Isto está longe de estar esclarecido

O que sabemos agora sobre Paulo Núncio, lamentavelmente, encaixa nesta má escolha de prioridades políticas, que vai para lá da evasão fiscal e representa também uma grave falha no combate ao branqueamento de capitais.

Não, Assunção. Não é possível dizer que “o país deve muito ao doutor Paulo Núncio pelo trabalho de combate à fraude e à evasão fiscal”, como fez ontem a líder do CDS ao referir-se ao ex-Secretário de Estado dos Assuntos Fiscais que deixou escapar (ou, na prática, impediu) a publicação das estatísticas oficiais sobre transferências de dinheiro para paraísos fiscais.

Vamos por partes. Há um sentido mais literal do que Assunção Cristas desejaria segundo o qual os portugueses de facto devem muito, não a Paulo Núncio, mas simplesmente às finanças. Mais portugueses têm dívidas, penhoras e contas bloqueadas a partir do seu tempo no governo. As autoridades fiscais foram implacáveis na relação com os cidadãos, conforme foi decisão desse governo, que não recuou sequer nas mais duras execuções. No geral, os portugueses aceitaram estoicamente estas medidas. Mas havia outra face da moeda — a da evasão e do planeamento fiscal agressivo em larga escala — na qual esperavam igual dureza por parte do governo da direita.

O governo Passos/Portas decidiu não ter essa dureza equivalente por uma escolha inteiramente política. Antes de passarmos aos paraísos fiscais, lembremos que durante aqueles anos quase todas as maiores empresas portuguesas passaram o seu domicílio fiscal para os Países Baixos por razões de otimização fiscal. O governo PSD/CDS nem sequer deu prioridade à denúncia destes casos no Conselho Europeu. E sim, uma parte destes impostos são os que fazem falta às nossas escolas e hospitais. E o governo de então não tentou sequer quantificá-los. Os últimos dados que temos são para 2010 e dão conta de que Portugal perdia cerca de 12 mil milhões por ano em impostos não cobrados através destes movimentos de capitais.

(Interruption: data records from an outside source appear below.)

Organism: Homo sapiens
Source: Harmonizome dataset GO Biological Process Annotations 2025
Set type: biological process
Association: gene-biological process associations from curated gene annotations
Measurement: association by literature curation

Genes (39):
- AZGP1 (alpha-2-glycoprotein 1, zinc-binding)
- BPNT1 (3'(2'), 5'-bisphosphate nucleotidase 1)
- CA6 (carbonic anhydrase 6)
- CALHM1 (calcium homeostasis modulator 1)
- CST1 (cystatin SN)
- CST2 (cystatin SA)
- CST4 (cystatin S)
- GNAT2 (G protein subunit alpha transducin 2)
- LPO (lactoperoxidase)
- PIGR (polymeric immunoglobulin receptor)
- RTP1 (receptor transporter protein 1)
- RTP2 (receptor transporter protein 2)
- RTP3 (receptor transporter protein 3)
- RTP4 (receptor transporter protein 4)
- RTP5 (receptor transporter protein 5 (putative))
- TAS2R1 (taste 2 receptor member 1)
- TAS2R10 (taste 2 receptor member 10)
- TAS2R13 (taste 2 receptor member 13)
- TAS2R14 (taste 2 receptor member 14)
- TAS2R16 (taste 2 receptor member 16)
- TAS2R19 (taste 2 receptor member 19)
- TAS2R3 (taste 2 receptor member 3)
- TAS2R30 (taste 2 receptor member 30)
- TAS2R31 (taste 2 receptor member 31)
- TAS2R38 (taste 2 receptor member 38)
- TAS2R39 (taste 2 receptor member 39)
- TAS2R4 (taste 2 receptor member 4)
- TAS2R40 (taste 2 receptor member 40)
- TAS2R41 (taste 2 receptor member 41)
- TAS2R42 (taste 2 receptor member 42)
- TAS2R43 (taste 2 receptor member 43)
- TAS2R45 (taste 2 receptor member 45)
- TAS2R46 (taste 2 receptor member 46)
- TAS2R5 (taste 2 receptor member 5)
- TAS2R50 (taste 2 receptor member 50)
- TAS2R60 (taste 2 receptor member 60)
- TAS2R7 (taste 2 receptor member 7)
- TAS2R8 (taste 2 receptor member 8)
- TAS2R9 (taste 2 receptor member 9)

Gene list: sensory perception of bitter taste
The series of events required to receive a bitter taste stimulus, convert it to a molecular signal, and recognize and characterize the signal. This is a neurological process. (Gene Ontology, GO_0050913)
Link: http://amigo.geneontology.org/amigo/term/GO:0050913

O que sabemos agora sobre Paulo Núncio, lamentavelmente, encaixa nesta má escolha de prioridades políticas, que vai para lá da evasão fiscal e representa também uma grave falha no combate ao branqueamento de capitais resultantes de atividades ilícitas. Grave, e ilegal — porque houve violação de direito nacional e europeu. O artigo 33 da IIIª Diretiva da UE contra a lavagem de dinheiro é claro: os estados-membros devem recolher anualmente os dados estatísticos de transferências para paraísos fiscais e “devem assegurar a publicação de uma revisão consolidada dos relatórios das referidas estatísticas”. Isto é de 2005, e passou a lei portuguesa em 2008. Se a Unidade de Informação Financeira da Polícia Judiciária recebia e tratava esses dados, por que não foram publicados, como mandava a lei, os relatórios anuais?

É difícil de acreditar que Núncio não soubesse desta responsabilidade. Afirmo-o com segurança porque, nesses anos, este era no seu pelouro o tema principal de discussão com as organizações europeias e internacionais, por causa da revisão da diretiva que foi discutida quando Núncio era responsável político (entre 2012 e 2014 — a IVª diretiva entrou em vigor em 2015) e pelo incremento de atividades do Grupo de Ação Financeira Internacional (FATF na sigla inglesa, do G8 e da OCDE), que é o principal órgão internacional de luta contra o branqueamento de capitais, e com o qual Portugal realizava “avaliações mútuas” que pararam desde 2011 (sem que eu consiga entender porquê).

No mínimo, o que isto revela do governo PSD/CDS (e não só de Paulo Núncio) é que houve uma total negligência num assunto central à época para todas as organizações europeias e internacionais dedicadas ao combate à evasão fiscal e ao branqueamento de capitais. Quais as origens dessa negligência e quais as suas consequências legais é o que falta saber agora — e não pode deixar de ser investigado.